Logan's eyes shifted uncomfortably and finally settled on the page. "Um. Well, his deposition states that he discovered one of the key pieces of evidence... the blood-stained stake." His eyes lifted to meet hers. "Do you know where he might have found it?" The answer was staring at him from the file. He wanted to hear it from her.
Niki was breathing fast, her eyes flitting back and forth as she tried to recall where she might have left the incriminating piece of wood. She would never have left it out...? Would she? Be so stupid like that? She scoffed at herself: That question easily answered itself.
Logan swallowed. "He said you two were... intimately involved and you went out one morning and he found it in a drawer." The question remained unspoken. Were you intimately involved? "He didn't just break in, did he?"
Niki slowly shook her head. How could she have been so stupid! He will betray you. Her parents had warned her. She shouldn't have trusted Jesse to be alone in her apartment. She glanced up to her ex-lover. "I guess you're the one I trust now." Logan frowned. "So what do we do now?"
Logan cocked his head and stood from the table, pacing with his hands clasped behind his back. "Well, Eric —the prosecutor— he a good lawyer.
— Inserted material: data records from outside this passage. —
One subsystem of AGORA2 Clostridium beijerinckii NCIMB 8052, a genome-scale metabolic model of Clostridium beijerinckii NCIMB 8052, version 2.01: 3 reactions and 3 genes.

reaction | equation | compartment | EC | gene rule | PMID
ATP:(R)-Glycerate 3-Phosphotransferase Ec:2.7.1.31 | ATP + D-glycerate → 3-Phospho-D-glycerate + ADP + H+ | cytosol | 2.7.1.31 | g.689.peg.4542 or g.689.peg.781 | -
Isocitrate:NADP+ Oxidoreductase (Decarboxylating) Ec:1.1.1.42 | Isocitrate + NADP+ ⇌ oxalatosuccinate(3-) + H+ + NADPH | cytosol | 1.1.1.42 | g.689.peg.3954 | -
Oxalosuccinate:NADP+ Oxidoreductase (Decarboxylating) Ec:1.1.1.42 | oxalatosuccinate(3-) + H+ → 2-Oxoglutarate + CO2 | cytosol | 1.1.1.42 | g.689.peg.3954 | -

Subsystem: Unassigned
Pathway: Methane metabolism - Rhodococcus sp. SGAir0479
KEGG pathway rhsq00680
Organism: Rhodococcus sp. SGAir0479 (Prokaryotes > Bacteria > Actinomycetota > Rhodococcus)
Only part of this genome's gene assignments is listed here.
Class: Metabolism > Energy metabolism

Formaldehyde assimilation, ribulose monophosphate pathway (module M00345, partly present)
1. D-Ribulose 5-phosphate + Formaldehyde => D-arabino-Hex-3-ulose 6-phosphate. Reaction R05338. No gene of this genome is placed on this step.
2. D-arabino-Hex-3-ulose 6-phosphate => D-Fructose 6-phosphate. Reaction R05339. No gene of this genome is placed on this step.
3. D-Fructose 6-phosphate => D-Fructose 1,6-bisphosphate. ATP + D-Fructose 6-phosphate <=> ADP + D-Fructose 1,6-bisphosphate (R00756, EC 2.7.1.11). Catalysed by ATP-dependent phosphofructokinase / diphosphate-dependent phosphofructokinase: E7742_11865.
4. D-Fructose 1,6-bisphosphate <=> D-Glyceraldehyde 3-phosphate. D-Fructose 1,6-bisphosphate <=> Glycerone phosphate + D-Glyceraldehyde 3-phosphate (R01068, EC 4.1.2.13). Catalysed by fructose-bisphosphate aldolase, class II: fbaA (E7742_15520).

Further reactions
D-Fructose 1,6-bisphosphate => D-Fructose 6-phosphate. D-Fructose 1,6-bisphosphate + H2O <=> D-Fructose 6-phosphate + Orthophosphate (R00762, EC 3.1.3.11). Catalysed by fructose-1,6-bisphosphatase II: glpX (E7742_02460).
O-Phospho-L-serine => L-Serine. O-Phospho-L-serine + H2O <=> L-Serine + Orthophosphate (R00582, EC 3.1.3.3). Catalysed by phosphoserine phosphatase: serB (E7742_12025).
2-Phospho-D-glycerate <=> 3-Phospho-D-glycerate (R01518, EC 5.4.2.11). Catalysed by 2,3-bisphosphoglycerate-dependent phosphoglycerate mutase: E7742_14725.
42. L-phenylalanine reversible transport via proton symport (periplasm)
   hydron [periplasm] + L-phenylalanine zwitterion [periplasm] <=> hydron [cytosol] + L-phenylalanine zwitterion [cytosol]
   Genes: AADPMOIP_03816 or AADPMOIP_04290

43. 5-Methylthio-D-ribose transport via proton symport (periplasm)
   S-methyl-5-thio-D-ribofuranose [cytosol] + hydron [cytosol] => S-methyl-5-thio-D-ribofuranose [periplasm] + hydron [periplasm]

44. thymidine transport in via proton symport (periplasm)
   hydron [periplasm] + thymidine [periplasm] => hydron [cytosol] + thymidine [cytosol]
   Genes: AADPMOIP_00610 or AADPMOIP_01271

45. 3-hydroxypropionate transport via proton symport (periplasm)
   3-hydroxypropionate [cytosol] + hydron [cytosol] => 3-hydroxypropionate [periplasm] + hydron [periplasm]

46. D-xylose transport in via proton symport (periplasm)
   hydron [periplasm] + D-xylopyranose [periplasm] => hydron [cytosol] + D-xylopyranose [cytosol]
   Genes: AADPMOIP_04845

47. p-aminobenzoyl glutamate:H+ symporter
   N-(4-aminobenzoyl)-L-glutamate [periplasm] + hydron [periplasm] <=> N-(4-aminobenzoyl)-L-glutamate [cytosol] + hydron [cytosol]
   Genes: AADPMOIP_02611

48. acetoacetate transport via proton symport  (periplasm)
   acetoacetate [periplasm] + hydron [periplasm] <=> acetoacetate [cytosol] + hydron [cytosol]
   Genes: GAP

49. Butyrate transport via proton symport, reversible (periplasm)
   butyrate [periplasm] + hydron [periplasm] <=> butyrate [cytosol] + hydron [cytosol]
   Genes: GAP

50. L-idonate transport via proton symport, reversible (periplasm), EC 3.6.3
   hydron [periplasm] + L-idonate [periplasm] <=> hydron [cytosol] + L-idonate [cytosol]
   Genes: GAP

51. hexanoate transport via proton symport, reversible (periplasm)
   hydron [periplasm] + hexanoate [periplasm] <=> hydron [cytosol] + hexanoate [cytosol]
   Genes: GAP

52. 5-Dehydro-D-gluconate transport via proton symport, reversible (periplasm)
   5-dehydro-D-gluconate [periplasm] + hydron [periplasm] <=> 5-dehydro-D-gluconate [cytosol] + hydron [cytosol]
   Genes: GAP

53. uridine transport in via proton symport (periplasm)
   hydron [periplasm] + uridine [periplasm] => hydron [cytosol] + uridine [cytosol]
   Genes: AADPMOIP_01259

54. L-xylulose transport in via proton symport (periplasm)
   hydron [periplasm] + L-xylulose [periplasm] => hydron [cytosol] + L-xylulose [cytosol]
   Genes: AADPMOIP_05316 and AADPMOIP_05315 and AADPMOIP_05314

55. N-acetylneuraminate proton symport (periplasm)
   N-acetyl-beta-neuraminate [periplasm] + hydron [periplasm] => N-acetyl-beta-neuraminate [cytosol] + hydron [cytosol]
   Genes: AADPMOIP_00222

56. adenosine transport in via proton symport (periplasm)
   adenosine [periplasm] + hydron [periplasm] => adenosine [cytosol] + hydron [cytosol]
   Genes: AADPMOIP_00610 or AADPMOIP_01271

57. L-aspartate transport in via proton symport (periplasm)
   L-aspartate(1-) [periplasm] + hydron [periplasm] => L-aspartate(1-) [cytosol] + hydron [cytosol]
   Genes: AADPMOIP_04794

58. succinate:aspartate antiporter (periplasm)
   L-aspartate(1-) [periplasm] + succinate(2-) [cytosol] <=> L-aspartate(1-) [cytosol] + succinate(2-) [periplasm]
   Genes: AADPMOIP_04661 or AADPMOIP_04745 or AADPMOIP_03768

59. L-aspartate uptake via facillitated diffusion
   L-aspartate(1-) [periplasm] <=> L-aspartate(1-) [cytosol]
   Genes: AADPMOIP_02747

60. succinate:fumarate antiporter (periplasm)
   fumarate(2-) [periplasm] + succinate(2-) [cytosol] <=> fumarate(2-) [cytosol] + succinate(2-) [periplasm]
   Genes: AADPMOIP_04745 or AADPMOIP_03768 or AADPMOIP_04661

61. fumarate transport via diffusion in (periplasm)
   fumarate(2-) [periplasm] <=> fumarate(2-) [cytosol]
   Genes: AADPMOIP_02747

62. Tartrate/succinate antiporter (periplasm)
   succinate(2-) [cytosol] + L-tartrate(2-) [periplasm] <=> succinate(2-) [periplasm] + L-tartrate(2-) [cytosol]
   Genes: AADPMOIP_00378

63. Succintate transport via proton symport (3 H) (periplasm)
   3 hydron [periplasm] + succinate(2-) [periplasm] => 3 hydron [cytosol] + succinate(2-) [cytosol]
   Genes: AADPMOIP_04745 or AADPMOIP_04661

64. Citrate transport via succinate antiport (periplasm)
   citrate(3-) [periplasm] + succinate(2-) [cytosol] => citrate(3-) [cytosol] + succinate(2-) [periplasm]
   Genes: AADPMOIP_03777

65. citrate transport out via proton antiport (periplasm)
   citrate(3-) [cytosol] + hydron [periplasm] => citrate(3-) [periplasm] + hydron [cytosol]

66. succinate:malate antiporter (periplasm)
   (S)-malate(2-) [periplasm] + succinate(2-) [cytosol] <=> (S)-malate(2-) [cytosol] + succinate(2-) [periplasm]
   Genes: AADPMOIP_04661 or AADPMOIP_04745 or AADPMOIP_03768

67. L-malate transport out via proton antiport (periplasm)
   hydron [periplasm] + (S)-malate(2-) [cytosol] => hydron [cytosol] + (S)-malate(2-) [periplasm]

68. Malate transport via proton symport (2 H) (periplasm)
   2 hydron [periplasm] + (S)-malate(2-) [periplasm] => 2 hydron [cytosol] + (S)-malate(2-) [cytosol]
   Genes: AADPMOIP_05376

69. Malate transport via proton symport (3 H) (periplasm)
   3 hydron [periplasm] + (S)-malate(2-) [periplasm] => 3 hydron [cytosol] + (S)-malate(2-) [cytosol]
   Genes: AADPMOIP_04745 or AADPMOIP_04661

70. succinate:D-tartrate antiporter (periplasm)
   succinate(2-) [cytosol] + D-tartrate(2-) [periplasm] <=> succinate(2-) [periplasm] + D-tartrate(2-) [cytosol]
   Genes: AADPMOIP_04745

71. succinate transport via diffusion in (periplasm)
   succinate(2-) [periplasm] <=> succinate(2-) [cytosol]
   Genes: AADPMOIP_02747

72. Aspartate transport via proton symport (2 H) (periplasm)
   L-aspartate(1-) [periplasm] + 2 hydron [periplasm] => L-aspartate(1-) [cytosol] + 2 hydron [cytosol]
   Genes: AADPMOIP_05376

73. L-asparate transport via proton symport (3 H) (periplasm)
   L-aspartate(1-) [periplasm] + 3 hydron [periplasm] => L-aspartate(1-) [cytosol] + 3 hydron [cytosol]
   Genes: AADPMOIP_04661 or AADPMOIP_04745

74. deoxyguanosine transport in via proton symport (periplasm)
   2'-deoxyguanosine [periplasm] + hydron [periplasm] => 2'-deoxyguanosine [cytosol] + hydron [cytosol]
   Genes: AADPMOIP_00610

75. deoxyinosine transport in via proton symport (periplasm)
   2'-deoxyinosine [periplasm] + hydron [periplasm] => 2'-deoxyinosine [cytosol] + hydron [cytosol]
   Genes: AADPMOIP_00610

76. deoxyuridine transport in via proton symport (periplasm)
   2'-deoxyuridine [periplasm] + hydron [periplasm] => 2'-deoxyuridine [cytosol] + hydron [cytosol]
   Genes: AADPMOIP_01271 or AADPMOIP_00610

77. D-galactose transport in via proton symport (periplasm)
   alpha-D-galactose [periplasm] + hydron [periplasm] => alpha-D-galactose [cytosol] + hydron [cytosol]
   Genes: AADPMOIP_00634

78. Fumarate transport via proton symport (2 H) (periplasm)
   fumarate(2-) [periplasm] + 2 hydron [periplasm] => fumarate(2-) [cytosol] + 2 hydron [cytosol]
   Genes: AADPMOIP_05376

79. Fumarate transport via proton symport (3 H) (periplasm)
   fumarate(2-) [periplasm] + 3 hydron [periplasm] => fumarate(2-) [cytosol] + 3 hydron [cytosol]
   Genes: AADPMOIP_04661 or AADPMOIP_04745 or AADPMOIP_03768

80. cytosine transport in via proton symport (periplasm)
   cytosine [periplasm] + hydron [periplasm] => cytosine [cytosol] + hydron [cytosol]
   Genes: AADPMOIP_04077

81. Cyanate transport via proton symport (periplasm)
   cyanate [periplasm] + hydron [periplasm] => cyanate [cytosol] + hydron [cytosol]
   Genes: AADPMOIP_04072

82. cytidine transport in via proton symport (periplasm)
   cytidine [periplasm] + hydron [periplasm] => cytidine [cytosol] + hydron [cytosol]
   Genes: AADPMOIP_01271 or AADPMOIP_00610

83. deoxyadenosine transport in via proton symport (periplasm)
   2'-deoxyadenosine [periplasm] + hydron [periplasm] => 2'-deoxyadenosine [cytosol] + hydron [cytosol]
   Genes: AADPMOIP_01271 or AADPMOIP_00610

84. deoxycytidine transport in via proton symport (periplasm)
   2'-deoxycytidine [periplasm] + hydron [periplasm] => 2'-deoxycytidine [cytosol] + hydron [cytosol]
   Genes: AADPMOIP_01271 or AADPMOIP_00610

85. Lysine/Cadaverine antiporter (periplasm)
   cadaverine(2+) [cytosol] + hydron [periplasm] + L-lysinium(1+) [periplasm] => cadaverine(2+) [periplasm] + hydron [cytosol] + L-lysinium(1+) [cytosol]
   Genes: AADPMOIP_04735

86. L-lysine transport out via proton antiport (cytoplasm to periplasm)
   hydron [periplasm] + L-lysinium(1+) [cytosol] => hydron [cytosol] + L-lysinium(1+) [periplasm]
   Genes: AADPMOIP_00657 or AADPMOIP_03449

87. L-lysine transport via ABC system (periplasm), EC 3.6.3.21
   ATP(4-) [cytosol] + water [cytosol] + L-lysinium(1+) [periplasm] => ADP(3-) [cytosol] + hydron [cytosol] + L-lysinium(1+) [cytosol] + hydrogenphosphate [cytosol]
   Genes: AADPMOIP_01396 and AADPMOIP_01398 and AADPMOIP_01394 and AADPMOIP_01397

88. L-lysine transport in via proton symport (periplasm)
   hydron [periplasm] + L-lysinium(1+) [periplasm] => hydron [cytosol] + L-lysinium(1+) [cytosol]
   Genes: AADPMOIP_01537

89. enterochelin transport (secretion)
   enterobactin [cytosol] + hydron [periplasm] => enterobactin [periplasm] + hydron [cytosol]
   Genes: AADPMOIP_03799

90. putrescine transport in via proton symport
   hydron [periplasm] + 1,4-butanediammonium [periplasm] => hydron [cytosol] + 1,4-butanediammonium [cytosol]
   Genes: AADPMOIP_03705 or AADPMOIP_02652 or AADPMOIP_01677

91. putrescine/ornithine antiporter (periplasm)
   L-ornithinium(1+) [cytosol] + 1,4-butanediammonium [periplasm] <=> L-ornithinium(1+) [periplasm] + 1,4-butanediammonium [cytosol]
   Genes: AADPMOIP_03705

He's going to vilify you and I bet he's going to succeed. I don't expect anybody on the jury to have a lot of sympathy for you... no offence."
Niki dismissed it. "Can't you just... you know..." she aimed her finger like a gun. "Pshew: Not Guilty?"
Logan was shaking his head. "No... See, my law firm has this thing about me using magic to affect the outcome of a trial. Big magical contracts supported by, like, a zillion shamans and witches. I can't touch the jury or the judge... or even Eric for that matter." He raised his eyebrows. "On the plus side, as my client you're also protected from magical interference."
Niki rolled her eyes. "Great."
--
Addison slowly pushed the needle through the membrane at the opening of the small vial of amanitin. As he drew the plunger back and filled the syringe with the clear yellow liquid, he considered, yet again, what he was doing. One poke with this and she'd have ten days. Terrible agony, then death. No treatment. Nothing the doctors could do. By the time she began to feel symptoms, he would be out of the country. That was how the Council wanted it. No international incident. Just one more death and it was done; the line was secure.
The old Watcher slid the plastic guard back over the needle, then set the syringe down on the night table. He carefully placed the empty vial of amanitin back in the metal briefcase and closed it.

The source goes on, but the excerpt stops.